A honra, o grito e a humilhação

Domingos Sávio Calixto 

Quando o Brasil foi invadido e tomado pelos portugueses em abril de 1500 não havia códigos em vigor, mas “ordenações” do Reino. Ordenações eram conjuntos de normas diversas, reunidas e compiladas formando um grande corpo de leis que recebiam o apelido do monarca que as determinava. O Brasil se submeteu a três ordenações sucessivamente: Afonsinas, Manuelinas e Filipinas, sendo que estas últimas vigoraram no país até 1917, ou seja, quase um século após a independência.

Ora, conforme as ordenações, quando uma mulher fosse tomada para o sexo mediante violência (não se falava em estupro), deveria ela proceder da seguinte maneira, segundo a lei: 

Se alguma mulher forçarem em povoado, que deva fazer querela em esta guisa, dando grandes vozes, e dizendo, VEDES QUE ME FAZEM, indo por três ruas; e se o assim o fizer, a querela seja valedoura: e deve nomear o que a forçou por seu nome”.

Isto significa que a mulher violentada deveria imediatamente passar por três ruas gritando e tornando público que havia sido vítima do abuso, inclusive citando nominalmente o autor, não importando quão lesada estivesse. O grito em público era uma exigência – interferência religiosa ‒ não só para o flagrante como também para não prejudicar a honra dos “bons homens” com uma eventual dissimulação feminina (...).

Pois bem. Atualmente há uma (outra) norma que guarda evidentes semelhanças com o procedimento daquela época. Trata-se da Portaria 2.282, de 27 de Agosto de 2020 do Ministério da Saúde que dispõe sobre o “Procedimento de Justificação e Autorização da Interrupção da Gravidez” nos casos de estupro.
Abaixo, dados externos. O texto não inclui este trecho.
A KEGG organism pathway
Organism: Flavobacterium galactosidilyticum (Prokaryotes > Bacteria > Bacteroidota > Flavobacterium)

[Reaction sequence 1]
1) GTP => 2,5-Diamino-6-(5-phospho-D-ribosylamino)pyrimidin-4(3H)-one. GTP + 4 H2O <=> Formate + 2,5-Diamino-6-(5-phospho-D-ribosylamino)pyrimidin-4(3H)-one + 2 Orthophosphate (R00425, EC 3.5.4.25). Catalysed by 3,4-dihydroxy 2-butanone 4-phosphate synthase / GTP cyclohydrolase II: ribB (LNP27_09610).
2) 2,5-Diamino-6-(5-phospho-D-ribosylamino)pyrimidin-4(3H)-one => 5-Amino-6-(5'-phosphoribosylamino)uracil. 2,5-Diamino-6-(5-phospho-D-ribosylamino)pyrimidin-4(3H)-one + H2O <=> 5-Amino-6-(5'-phosphoribosylamino)uracil + Ammonia (R03459, EC 3.5.4.26). Catalysed by diaminohydroxyphosphoribosylaminopyrimidine deaminase / 5-amino-6-(5-phosphoribosylamino)uracil reductase: ribD (LNP27_15195).
3) 5-Amino-6-(5'-phosphoribosylamino)uracil => 5-Amino-6-(5'-phospho-D-ribitylamino)uracil. 5-Amino-6-(5'-phospho-D-ribitylamino)uracil + NADP+ <=> 5-Amino-6-(5'-phosphoribosylamino)uracil + NADPH + H+ (R03458, EC 1.1.1.193). Catalysed by diaminohydroxyphosphoribosylaminopyrimidine deaminase / 5-amino-6-(5-phosphoribosylamino)uracil reductase: ribD.
4) 5-Amino-6-(5'-phospho-D-ribitylamino)uracil => 5-Amino-6-(1-D-ribitylamino)uracil. Reaction R07280. No gene of this genome is placed on this step.
5) New starting compound: D-Ribulose 5-phosphate => L-3,4-Dihydroxybutan-2-one 4-phosphate. D-Ribulose 5-phosphate <=> L-3,4-Dihydroxybutan-2-one 4-phosphate + Formate (R07281, EC 4.1.99.12). Catalysed by 3,4-dihydroxy 2-butanone 4-phosphate synthase / GTP cyclohydrolase II: ribB.
6) 5-Amino-6-(1-D-ribitylamino)uracil + L-3,4-Dihydroxybutan-2-one 4-phosphate => 6,7-Dimethyl-8-(D-ribityl)lumazine. 5-Amino-6-(1-D-ribitylamino)uracil + L-3,4-Dihydroxybutan-2-one 4-phosphate <=> 6,7-Dimethyl-8-(D-ribityl)lumazine + 2 H2O + Orthophosphate (R04457, EC 2.5.1.78). Catalysed by 6,7-dimethyl-8-ribityllumazine synthase: ribH (LNP27_14785).
7) 6,7-Dimethyl-8-(D-ribityl)lumazine => Riboflavin. 2 6,7-Dimethyl-8-(D-ribityl)lumazine <=> Riboflavin + 5-Amino-6-(1-D-ribitylamino)uracil (R00066, EC 2.5.1.9). Catalysed by riboflavin synthase: LNP27_05180.
8) Riboflavin => FMN. ATP + Riboflavin <=> ADP + FMN (R00549, EC 2.7.1.26). Catalysed by riboflavin kinase / FMN adenylyltransferase: LNP27_03250.
9) FMN => FAD. ATP + FMN <=> Diphosphate + FAD (R00161, EC 2.7.7.2). Catalysed by riboflavin kinase / FMN adenylyltransferase: LNP27_03250.

Name of this pathway: Riboflavin metabolism - Flavobacterium galactosidilyticum
KEGG pathway fgc00740
Class: Metabolism > Metabolism of cofactors and vitamins
One subsystem of EMBL GEMs Eubacterium nodatum ATCC 33099, a genome-scale metabolic model of Eubacterium nodatum ATCC 33099: 4 reactions and 3 genes.
The model file names no subsystems; reactions are grouped by the subsystem or pathway that their identifiers have in BiGG, VMH, KEGG or MetaCyc.

reaction | equation | compartment | EC | gene rule | PMID
Adenylate kinase (Inorganic triphosphate) | AMP + Inorganic triphosphate ⇌ ADP + Diphosphate | cytosol | 2.7.4.3 | WP_034821607.1 | -
CMP deaminase | CMP + H+ + H2O → Ammonium + UMP | cytosol | 3.5.4.12 | WP_034821549.1 | -
CTP synthase  NH3 | ATP + Ammonium + UTP → ADP + CTP + 2 H+ + Phosphate | cytosol | 6.3.4.2 | - | -
5-Methylcytosine aminohydrolase | H+ + H2O + 5-Methylcytosine ⇌ Ammonium + Thymine | cytosol | 3.5.4.1 | WP_034820428.1 | -

Subsystem: Nucleotide Metabolism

(É sabido que a lei brasileira autoriza o aborto praticado por médico em casos de estupro. Trata-se de um direito subjetivo da vítima. Entretanto, em pleno século XXI, a estuprada que resultar grávida terá que dar outros gritos em “quatro ruas” para fazer valer o direito que a lei lhe confere.)

A diferença é que a tal portaria substitui os gritos nas três ruas por quatro imposições faseológicas, ou seja, a vítima terá que passar por quatro fases – vias constrangedoras ‒ desde sua chegada ao hospital até o efetivo procedimento de interrupção da gravidez violenta.

Assim que a vítima chega à unidade médica ou hospitalar se faz obrigatória a notificação à autoridade policial, sendo que os profissionais da área da saúde deverão preservar as possíveis evidências do crime de estupro, tal qual uma unidade policial e todas as fases do procedimento deverão ser registradas no formato de “termos”, praticamente nos moldes de um inquérito policial. 

Assim, na primeira rua, ou melhor, na primeira fase haverá um relato circunstanciado do evento realizado pela gestante perante duas testemunhas (profissionais de saúde em serviço). A segunda fase se dará com uma série detalhada de exames médicos, desde ginecológicos até ultrassonográficos para emissão do “Termo de Aprovação de Procedimento de Gravidez”, assinada por uma equipe especializada, no qual conterá minucioso parecer técnico.

A terceira fase corresponderá ao “Termo de Responsabilidade” assinado pela vítima, a qual será admoestada com uma série de advertências sobre crimes de falsidade. Finalmente o quarto grito, ou melhor, a quarta fase é aquela na qual a vítima terá que assinar mais um documento, o “Termo de Consentimento Livre e Esclarecido”, permitindo o procedimento, não sem antes ter sido levada ao sofrimento de ter visualizado o feto ou embrião por meio de ultrassonografia.

Enfim, um ritual humilhante com o claro propósito de fazer a vítima desistir do seu próprio direito. Claro que se trata de uma interferência religiosa na dignidade da vítima e não é difícil deduzir de qual dos atuais ministérios saiu o “lobby” para que tal barbaridade fosse editada. Atualmente e bem como na época das ordenações, o estupro é o que menos importa.